Errors of omission in Home Office statistical releases

There is still room for improvement in the statistical sophistication of Home Office press releases, but very few are as bad as the notorious “knife crime” release issued on 11 December 2008.

That is the conclusion of a review by the Home Office's own Surveys, Design and Statistics Subcommittee, which set the bar high in rating 203 press releases issued in the months February to September 2008 and the same period in 2009.
 
The aim was to see if the censure issued in January 2009 by the UK Statistics Authority after the knife crime row had led to an improvement in the reporting standards, by comparing comparable periods before and after the censure was issued. The study was powered to detect a one third reduction in the numbers of omitted supporting details in press releases.
 
A list of 29 omissions (lacunae) was prepared, against which the press releases were judged. The possible lacunae included issues such as publishing current numbers, but no previous numbers to compare them against; claiming a percentage change but including no actual numbers; claiming success in a policy without numbers to back the claim; missing methodology; claiming a trend without presenting evidence; and failing to define terms sufficiently.
 
Assessors were randomised into pairs, and each pair to four out of the eight months in each period. Pairmates were consistent in their recording of the number of lacunae.
 
The conclusion was that 40 per cent of press releases (82 out of 203) had no statistical omissions, while the other 60 per cent did. This did not mean, the report says, that the statistics in the releases were wrong, but that their presentation fell short of best practice. For the 60 per cent, the average number of lacunae was 2.7, and only 13 had six or more.
 
None of the 203 had as many as the knife-crime press release and accompanying fact sheet, which were scored as having 34 lacunae.
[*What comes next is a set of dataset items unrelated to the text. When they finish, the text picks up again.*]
- CDC42 changes the state of ARHGEF6 [PMID 15649357, 19826000]; CDH1, CTNNB1 [PMID 9694656, 10402472, 10473551, 15263019, 19079338, 19737400]; CTNNA1 [PMID 9694656, 10473551, 19079338, 19737400]; DIAPH3 [PMID 12676083]; EXOC7, SEPTIN2 [PMID 18216334]; IQGAP1 [PMID 9694656, 10473551, 18216334, 19079338, 19737400]; IQGAP3 [PMID 17244649]; LIMK2 [PMID 10613909]; MTOR [PMID 10843732, 14653992, 19097998, 19474313]; PAK1 [PMID 8107774, 10559936, 10793146, 10975528, 11278486, 11804587 and 11 more]; PAK2 [PMID 10075701, 10975528, 11278486, 11804587, 12215529, 16204230 and 5 more]; PAK4 [PMID 9822598, 18319301, 19435802]; PARD6A, PRKCZ [PMID 11525734, 12610628, 16157700, 17081755]; PIK3CA, PIK3R1 [PMID 1375946, 1381348, 1718989, 7499247, 7513258, 7629060 and 35 more]; PLD1 [PMID 7812007, 8692878, 10747870]; RASGRF1 [PMID 10840034, 11285260]; RPS6KB1 [PMID 8653792, 9748296, 12538620, 14550766, 14653992, 15070696]; TIAM1 [PMID 15723051]; VAV2 [PMID 15485841]; WASL [PMID 8625410, 8643625, 10219243, 10995437, 15788770].
- CDC42BPA changes the state of MYL2 [PMID 15882626, 17459003].
- F2RL2 changes the state of PAK2, PAK4 [PMID 18319301, 19435802]; TIAM1 [PMID 15723051].
- GSK3B changes the state of APC [PMID 9312064, 9482734, 10023673, 10421629, 10488109, 10581160 and 15 more].
- HRAS changes the state of BRAF [PMID 1386920, 7758431, 8073291, 8601312, 9560161, 11278445 and 39 more]; MTOR [PMID 1652056, 7982920, 8052307, 9029085, 9307042, 9593664 and 27 more]; RAC1 [PMID 1652056, 7627555, 7982920, 8052307, 9029085, 9307042 and 67 more]; RAF1 [PMID 1386920, 1639773, 1708096, 1990291, 1996324, 7758431 and 49 more].
- IQGAP1 changes the state of MAPK1, MAPK3 [PMID 1330321, 3287375, 7898932, 7992057, 8223433, 8226933 and 98 more].
- LIMK1 changes the state of CFL1 [PMID 8824278, 10436159, 10559936, 10613909, 10644754, 11018042 and 111 more].
- MAP2K3 changes the state of MAPK14 [PMID 7535770, 7592586, 7693711, 7839144, 7914033, 7997261 and 397 more].
- MAP2K4 changes the state of MAPK14 [PMID 7592586, 7693711, 7839144, 7914033, 7997261, 8622669 and 374 more]; MAPK8 [PMID 7600581, 7600582, 7652575, 7839144, 7992057, 8137421 and 302 more].
- MAP2K6 changes the state of MAPK14 [PMID 7535770, 7592586, 7693711, 7839144, 7914033, 7997261 and 403 more].
- MAP3K1 changes the state of MAP2K4 [PMID 7600582, 7855889, 7992057, 7997270, 8631303, 8910292 and 21 more]; MAP2K7 [PMID 8974401, 9215629, 9312068, 9362518, 9384583, 9564042 and 10 more].
- MAPK8 changes the state of JUN [PMID 1496019, 1922387, 7600582, 7652575, 7737130, 7744008 and 198 more].
- MTOR changes the state of RPS6KB1 [PMID 1496022, 1614535, 7489717, 7528328, 7545671, 7760801 and 326 more].
- PAK1 changes the state of RAC1 [PMID 15225553].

So the study did show that it was exceptional.
 
However, it failed to show any change between 2008 and 2009. Mean counts were 1.7 lacunae per press release for 78 releases in 2008 (standard deviation 3.5)  and 1.5 per press release (sd 1.8) for 125 in 2009.
 
The committee prepared a simplified list of statistical errors of omission  categorised into four categories, A,B, C and D. The table below lists them and the number of press releases that failed the test in each case. The first three categories (ABC) include the top eight errors identified, so getting them right should be more than enough to achieve a one-third reduction in omissions. Category D is included because selective citation is so undermining of trust.
 
           
 
Should the Home Office statisticians and press officers feel at all sore at these conclusions they can console themselves by reading a report in the March 27 BMJ by Sally Hopewell of the Centre for Statistics in Medicine at Oxford and colleagues of the quality of reporting of randomised control trials in medical journals in 2000 and 2006. (BMJ 340, p697, 27 March).
 
They found that, despite the existence of guidelines on reporting results, many published papers fall woefully short. Only 53 per cent in 2006 (324 out of 616) reported the primary outcome; 45 per cent the sample size calculation; 34 per cent the method of random sequence generation; 25 per cent allocation concealment; and 25 per cent blinding details.
 
While this was an improvement on the 2000 scores, “the quality of reporting remains well below an acceptable level” the team concludes.
 
The study is itself be open to at least one criticism, however, since the assessments of the 2000 and 2006 papers were made by different teams of reviewers. What, no randomisation? Tut tut.
 
Competing interests: Sheila Bird, a director of Straight Statistics, chaired the sub-committee responsible for the report on Home Office press releases.